---------- Given records ----------
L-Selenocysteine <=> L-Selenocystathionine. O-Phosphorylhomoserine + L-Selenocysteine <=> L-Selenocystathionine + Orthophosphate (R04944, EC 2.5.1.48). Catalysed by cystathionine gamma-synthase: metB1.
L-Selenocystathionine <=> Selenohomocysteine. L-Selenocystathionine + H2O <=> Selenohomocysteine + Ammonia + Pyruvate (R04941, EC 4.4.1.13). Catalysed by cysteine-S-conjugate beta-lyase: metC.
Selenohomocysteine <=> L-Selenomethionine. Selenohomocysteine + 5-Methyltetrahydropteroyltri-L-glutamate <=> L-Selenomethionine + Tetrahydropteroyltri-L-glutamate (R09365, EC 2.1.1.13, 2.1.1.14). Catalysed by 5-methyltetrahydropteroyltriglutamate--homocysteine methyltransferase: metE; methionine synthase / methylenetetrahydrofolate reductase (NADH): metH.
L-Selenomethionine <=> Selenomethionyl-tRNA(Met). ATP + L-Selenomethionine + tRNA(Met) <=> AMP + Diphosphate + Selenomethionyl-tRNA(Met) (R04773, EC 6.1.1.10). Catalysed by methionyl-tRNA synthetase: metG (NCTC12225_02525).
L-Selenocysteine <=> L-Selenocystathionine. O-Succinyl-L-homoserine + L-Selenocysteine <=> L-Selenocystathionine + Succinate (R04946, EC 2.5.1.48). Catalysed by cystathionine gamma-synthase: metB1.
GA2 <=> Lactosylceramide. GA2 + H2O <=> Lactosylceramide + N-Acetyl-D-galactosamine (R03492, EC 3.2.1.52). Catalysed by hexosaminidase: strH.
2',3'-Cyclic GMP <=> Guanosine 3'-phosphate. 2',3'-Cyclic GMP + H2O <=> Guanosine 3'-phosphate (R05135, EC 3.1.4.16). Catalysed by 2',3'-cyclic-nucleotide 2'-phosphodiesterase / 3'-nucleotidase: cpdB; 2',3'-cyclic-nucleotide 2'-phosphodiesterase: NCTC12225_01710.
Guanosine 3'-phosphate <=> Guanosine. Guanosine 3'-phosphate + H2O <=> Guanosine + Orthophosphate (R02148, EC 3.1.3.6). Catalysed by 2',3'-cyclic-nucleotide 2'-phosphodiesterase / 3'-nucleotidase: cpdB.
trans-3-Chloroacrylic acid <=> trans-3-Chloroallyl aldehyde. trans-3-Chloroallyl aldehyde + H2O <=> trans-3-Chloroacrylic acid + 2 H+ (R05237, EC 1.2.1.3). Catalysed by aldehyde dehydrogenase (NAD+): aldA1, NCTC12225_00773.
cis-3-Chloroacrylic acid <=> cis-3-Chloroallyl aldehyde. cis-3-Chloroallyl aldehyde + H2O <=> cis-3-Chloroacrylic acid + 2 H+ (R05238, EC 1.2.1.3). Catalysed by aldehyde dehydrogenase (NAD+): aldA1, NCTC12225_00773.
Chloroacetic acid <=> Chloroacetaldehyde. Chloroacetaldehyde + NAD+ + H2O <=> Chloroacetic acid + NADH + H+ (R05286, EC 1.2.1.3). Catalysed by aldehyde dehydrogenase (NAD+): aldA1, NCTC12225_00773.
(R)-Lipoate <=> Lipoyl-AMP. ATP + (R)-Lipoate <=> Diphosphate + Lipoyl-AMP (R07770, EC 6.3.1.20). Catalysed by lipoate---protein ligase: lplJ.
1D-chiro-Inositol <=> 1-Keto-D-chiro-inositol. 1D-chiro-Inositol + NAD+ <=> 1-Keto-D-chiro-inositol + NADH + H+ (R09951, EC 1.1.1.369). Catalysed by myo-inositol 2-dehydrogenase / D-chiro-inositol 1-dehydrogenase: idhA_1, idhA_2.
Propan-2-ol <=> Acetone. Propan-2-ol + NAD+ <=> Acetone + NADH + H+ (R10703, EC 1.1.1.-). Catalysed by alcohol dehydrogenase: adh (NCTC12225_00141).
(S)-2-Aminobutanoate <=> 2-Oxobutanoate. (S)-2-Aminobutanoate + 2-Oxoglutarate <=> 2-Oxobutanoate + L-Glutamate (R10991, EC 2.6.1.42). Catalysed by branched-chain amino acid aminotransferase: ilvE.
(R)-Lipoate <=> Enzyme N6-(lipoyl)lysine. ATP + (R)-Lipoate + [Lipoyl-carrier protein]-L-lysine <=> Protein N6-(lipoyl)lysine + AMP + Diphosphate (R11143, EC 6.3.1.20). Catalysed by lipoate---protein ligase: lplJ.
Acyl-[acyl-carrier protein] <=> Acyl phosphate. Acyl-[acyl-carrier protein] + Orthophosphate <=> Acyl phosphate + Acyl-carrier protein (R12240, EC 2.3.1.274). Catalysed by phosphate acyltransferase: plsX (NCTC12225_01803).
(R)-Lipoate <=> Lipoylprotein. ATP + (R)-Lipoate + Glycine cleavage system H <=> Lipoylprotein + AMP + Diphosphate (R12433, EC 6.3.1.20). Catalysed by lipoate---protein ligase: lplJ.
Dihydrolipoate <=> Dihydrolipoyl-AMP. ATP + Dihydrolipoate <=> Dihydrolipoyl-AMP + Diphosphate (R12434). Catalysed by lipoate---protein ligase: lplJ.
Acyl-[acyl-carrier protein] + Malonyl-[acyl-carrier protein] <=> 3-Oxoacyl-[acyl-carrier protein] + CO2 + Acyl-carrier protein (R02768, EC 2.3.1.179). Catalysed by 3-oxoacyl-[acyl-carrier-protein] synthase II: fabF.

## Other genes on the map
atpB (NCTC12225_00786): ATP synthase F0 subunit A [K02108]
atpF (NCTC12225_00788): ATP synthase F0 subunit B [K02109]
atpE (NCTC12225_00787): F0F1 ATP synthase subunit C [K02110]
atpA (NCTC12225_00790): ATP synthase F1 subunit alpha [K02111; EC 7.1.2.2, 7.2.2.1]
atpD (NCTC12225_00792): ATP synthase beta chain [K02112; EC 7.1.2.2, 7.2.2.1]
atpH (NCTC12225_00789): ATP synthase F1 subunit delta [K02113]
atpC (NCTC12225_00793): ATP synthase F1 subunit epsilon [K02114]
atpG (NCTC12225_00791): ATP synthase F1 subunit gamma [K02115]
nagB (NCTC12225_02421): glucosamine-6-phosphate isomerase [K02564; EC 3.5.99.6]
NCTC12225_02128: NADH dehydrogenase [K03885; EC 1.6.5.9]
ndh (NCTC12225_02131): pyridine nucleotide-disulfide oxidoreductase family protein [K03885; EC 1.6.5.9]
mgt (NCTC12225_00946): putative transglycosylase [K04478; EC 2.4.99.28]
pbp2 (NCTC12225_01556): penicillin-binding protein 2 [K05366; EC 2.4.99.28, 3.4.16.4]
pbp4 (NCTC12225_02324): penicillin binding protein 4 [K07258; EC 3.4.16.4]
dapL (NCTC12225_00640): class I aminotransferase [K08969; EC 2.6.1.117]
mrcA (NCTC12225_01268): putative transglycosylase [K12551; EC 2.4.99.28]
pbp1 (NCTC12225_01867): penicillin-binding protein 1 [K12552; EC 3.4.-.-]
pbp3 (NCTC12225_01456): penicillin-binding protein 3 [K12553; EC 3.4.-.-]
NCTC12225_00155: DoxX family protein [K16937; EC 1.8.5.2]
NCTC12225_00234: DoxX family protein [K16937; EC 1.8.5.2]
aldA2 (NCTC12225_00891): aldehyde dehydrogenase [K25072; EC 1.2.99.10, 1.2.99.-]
----------
---------- Given records ----------
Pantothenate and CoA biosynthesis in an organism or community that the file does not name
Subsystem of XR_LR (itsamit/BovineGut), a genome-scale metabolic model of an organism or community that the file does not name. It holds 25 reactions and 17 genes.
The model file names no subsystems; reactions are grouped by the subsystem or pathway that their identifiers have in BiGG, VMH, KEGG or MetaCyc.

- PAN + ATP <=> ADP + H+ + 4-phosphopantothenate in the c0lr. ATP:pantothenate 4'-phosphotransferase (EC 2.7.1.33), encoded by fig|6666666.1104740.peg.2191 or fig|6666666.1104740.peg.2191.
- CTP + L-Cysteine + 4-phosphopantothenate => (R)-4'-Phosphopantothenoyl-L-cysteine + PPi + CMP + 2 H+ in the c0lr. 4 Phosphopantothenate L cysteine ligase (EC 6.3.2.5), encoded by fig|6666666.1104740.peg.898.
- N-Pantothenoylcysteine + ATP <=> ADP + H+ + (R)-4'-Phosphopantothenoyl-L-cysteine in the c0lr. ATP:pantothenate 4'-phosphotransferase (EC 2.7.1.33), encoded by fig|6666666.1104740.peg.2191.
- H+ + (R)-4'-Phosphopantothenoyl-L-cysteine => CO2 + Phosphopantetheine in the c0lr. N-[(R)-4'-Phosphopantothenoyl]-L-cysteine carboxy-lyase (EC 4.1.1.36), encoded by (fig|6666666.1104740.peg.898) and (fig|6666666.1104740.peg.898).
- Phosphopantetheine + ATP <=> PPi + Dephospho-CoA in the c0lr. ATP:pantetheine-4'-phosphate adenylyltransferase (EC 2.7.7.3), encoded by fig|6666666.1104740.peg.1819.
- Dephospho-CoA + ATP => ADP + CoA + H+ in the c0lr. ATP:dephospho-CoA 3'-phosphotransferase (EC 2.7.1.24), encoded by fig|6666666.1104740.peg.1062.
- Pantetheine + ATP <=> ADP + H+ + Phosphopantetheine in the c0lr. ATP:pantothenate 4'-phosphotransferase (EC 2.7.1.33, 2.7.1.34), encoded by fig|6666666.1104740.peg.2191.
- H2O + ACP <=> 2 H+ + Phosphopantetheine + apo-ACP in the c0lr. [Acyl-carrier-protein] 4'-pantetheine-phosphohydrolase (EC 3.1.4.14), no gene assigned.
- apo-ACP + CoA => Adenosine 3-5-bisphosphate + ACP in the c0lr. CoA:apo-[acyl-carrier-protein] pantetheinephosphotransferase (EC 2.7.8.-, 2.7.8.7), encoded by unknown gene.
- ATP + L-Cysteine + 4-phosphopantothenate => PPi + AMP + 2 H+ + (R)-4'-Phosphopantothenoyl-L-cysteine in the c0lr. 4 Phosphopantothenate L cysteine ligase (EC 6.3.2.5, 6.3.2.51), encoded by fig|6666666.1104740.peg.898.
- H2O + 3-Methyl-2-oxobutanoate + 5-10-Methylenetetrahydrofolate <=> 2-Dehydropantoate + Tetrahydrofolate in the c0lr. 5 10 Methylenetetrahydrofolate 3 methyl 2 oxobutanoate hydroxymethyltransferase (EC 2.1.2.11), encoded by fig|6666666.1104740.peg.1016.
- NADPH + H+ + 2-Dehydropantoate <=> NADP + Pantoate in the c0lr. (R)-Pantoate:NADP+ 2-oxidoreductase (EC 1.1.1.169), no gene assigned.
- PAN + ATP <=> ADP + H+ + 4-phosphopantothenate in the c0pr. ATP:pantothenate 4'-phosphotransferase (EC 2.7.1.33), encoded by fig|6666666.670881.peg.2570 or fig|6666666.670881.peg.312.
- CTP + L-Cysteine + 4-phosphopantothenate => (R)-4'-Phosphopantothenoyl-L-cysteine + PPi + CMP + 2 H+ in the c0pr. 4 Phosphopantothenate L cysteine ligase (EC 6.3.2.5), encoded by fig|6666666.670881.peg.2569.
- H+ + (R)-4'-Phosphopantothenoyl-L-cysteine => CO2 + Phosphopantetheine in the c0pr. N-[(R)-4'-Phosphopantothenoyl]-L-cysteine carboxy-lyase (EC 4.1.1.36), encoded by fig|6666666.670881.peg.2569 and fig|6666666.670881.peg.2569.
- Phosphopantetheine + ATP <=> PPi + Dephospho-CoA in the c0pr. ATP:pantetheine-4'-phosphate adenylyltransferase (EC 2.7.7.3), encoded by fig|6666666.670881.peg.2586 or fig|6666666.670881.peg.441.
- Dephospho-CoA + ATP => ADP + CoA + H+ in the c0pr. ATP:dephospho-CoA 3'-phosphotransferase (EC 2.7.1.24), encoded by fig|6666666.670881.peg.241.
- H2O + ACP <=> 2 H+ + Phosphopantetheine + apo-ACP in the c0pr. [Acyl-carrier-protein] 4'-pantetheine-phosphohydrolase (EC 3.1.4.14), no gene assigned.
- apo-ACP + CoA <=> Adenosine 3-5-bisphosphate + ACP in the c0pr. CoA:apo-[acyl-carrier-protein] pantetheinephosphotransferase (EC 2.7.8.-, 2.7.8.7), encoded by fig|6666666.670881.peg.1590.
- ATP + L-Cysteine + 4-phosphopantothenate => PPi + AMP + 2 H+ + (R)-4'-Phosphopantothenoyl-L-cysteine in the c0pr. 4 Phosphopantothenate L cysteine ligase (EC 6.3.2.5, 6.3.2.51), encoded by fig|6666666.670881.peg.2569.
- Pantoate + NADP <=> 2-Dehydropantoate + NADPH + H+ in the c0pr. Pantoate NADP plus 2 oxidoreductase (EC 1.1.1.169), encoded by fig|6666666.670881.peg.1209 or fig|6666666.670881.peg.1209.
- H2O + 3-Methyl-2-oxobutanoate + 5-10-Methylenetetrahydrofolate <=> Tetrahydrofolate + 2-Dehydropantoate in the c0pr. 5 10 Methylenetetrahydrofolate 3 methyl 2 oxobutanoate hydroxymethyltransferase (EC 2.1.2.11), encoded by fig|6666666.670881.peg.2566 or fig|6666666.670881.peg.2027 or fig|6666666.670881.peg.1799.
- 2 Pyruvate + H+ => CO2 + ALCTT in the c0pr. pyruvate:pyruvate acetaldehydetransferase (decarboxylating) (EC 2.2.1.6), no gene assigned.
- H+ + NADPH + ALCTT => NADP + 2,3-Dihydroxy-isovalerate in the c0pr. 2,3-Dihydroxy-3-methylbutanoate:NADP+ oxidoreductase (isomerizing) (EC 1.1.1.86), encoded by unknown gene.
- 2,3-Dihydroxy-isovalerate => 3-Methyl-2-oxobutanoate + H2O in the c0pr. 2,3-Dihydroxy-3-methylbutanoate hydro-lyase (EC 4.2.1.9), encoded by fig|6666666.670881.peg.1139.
----------
Above are the lines; repeat exactly the ones from the line containing "NCTC12225_00234: DoxX family" down to the line containing "aldA2 (NCTC12225_00891): aldehyde", both inclusive.

NCTC12225_00234: DoxX family protein [K16937; EC 1.8.5.2]
aldA2 (NCTC12225_00891): aldehyde dehydrogenase [K25072; EC 1.2.99.10, 1.2.99.-]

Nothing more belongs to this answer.